For student athletes, this is certainly a pressing concern. Our assistant editor-in-chief, Aspen, teamed up with our sports writer, Trixie, to speak with a professor on campus conducting a study on Vulcan athletes, discussing the unique physical and mental challenges they face.

Meanwhile, Ke Kalahea welcomes the second installation of Mālama Ola, a series from contributing writer Solomon Singer. In it, Singer provides us tips from Emily Low of UH Hilo’s Counseling Services on dealing with stress and anxiety as a college student.

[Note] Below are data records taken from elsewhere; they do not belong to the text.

EMBL GEMs Clostridium hiranonis DSM 13275: Oxidative Phosphorylation
Organism: Clostridium hiranonis DSM 13275
4 reactions and 7 genes.
The model file names no subsystems; reactions are grouped by the subsystem or pathway that their identifiers have in BiGG, VMH, KEGG or MetaCyc.

- ATP [cytosol] + H2O [cytosol] + Calcium [extracellular space] → ADP [cytosol] + Calcium [cytosol] + H+ [cytosol] + Phosphate [cytosol]. Calcium transport via ABC system (EC 3.6.3.8), encoded by KGNDJEFE_RS09255.
- L-Lactate + Ubiquinone-8 → Pyruvate + Ubiquinol-8 in the cytosol. L-Lactate dehydrogenase (ubiquinone) (EC 1.1.2.3), encoded by KGNDJEFE_RS07520.
- L-Lactate + Menaquinone 8 → Menaquinol 8 + Pyruvate in the cytosol. L-Lactate dehydrogenase (menaquinone) (EC 1.1.2.3), encoded by KGNDJEFE_RS07520.
- H+ + NADPH + Oxidized thioredoxin → NADP+ + Reduced thioredoxin in the cytosol. Thioredoxin reductase (NADPH) (EC 1.8.1.9), encoded by WP_006439341.1 or KGNDJEFE_RS04065 or trxB or WP_040410203.1 or WP_040410234.1.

In fact, this submission spoke to me on a very personal level. Despite my otherwise cheery and self-assured persona, I too have experienced more than a fair amount of stress in recent months. And in confronting the most challenging part of life – death – I felt a calling to voice my own perspective on stress. I say this not as an editor or a student, but as a human being. Like so many others, I’m simply doing what the late artist Prince once described as trying “to get through this thing called life.”

As if life isn’t already zooming by us, don’t forget that our next issue of Ke Kalahea will not debut until April. This is because the next issue would normally be ready in two weeks from today, on Monday, Mar. 27. Instead, that day marks the beginning of a glorious time, summed up by just two words that college students across the country long to hear: Spring Break. For those looking for some ideas on how to enjoy this well-deserved week off, our travel writer Alyssa gives us a scoop on the ins and outs of making the most of your time here in the islands.

Speaking of future plans, in this issue you’ll find some more details on Ke Kalahea’s 2017 Media Symposium – including times, prices, and a few tidbits on some of the many speaker’s we’ll feature at this year’s symposium! Be sure to keep your eyes peeled for even more details to follow.

Last but not least, for those who are want to get in contact with me this week, you may be out of luck. That’s because a few members of my staff and I are currently in New York City attending the College Media Association’s spring convention. We are on a fact-finding mission, eager to collaborate with and learn from fellow college news publications about how to improve our efforts to be of service to you, the readers. And with that, I wish you aloha from the frigid hellhole known as Times Square. Not a palm tree or a loco moco in sight… Tsk tsk.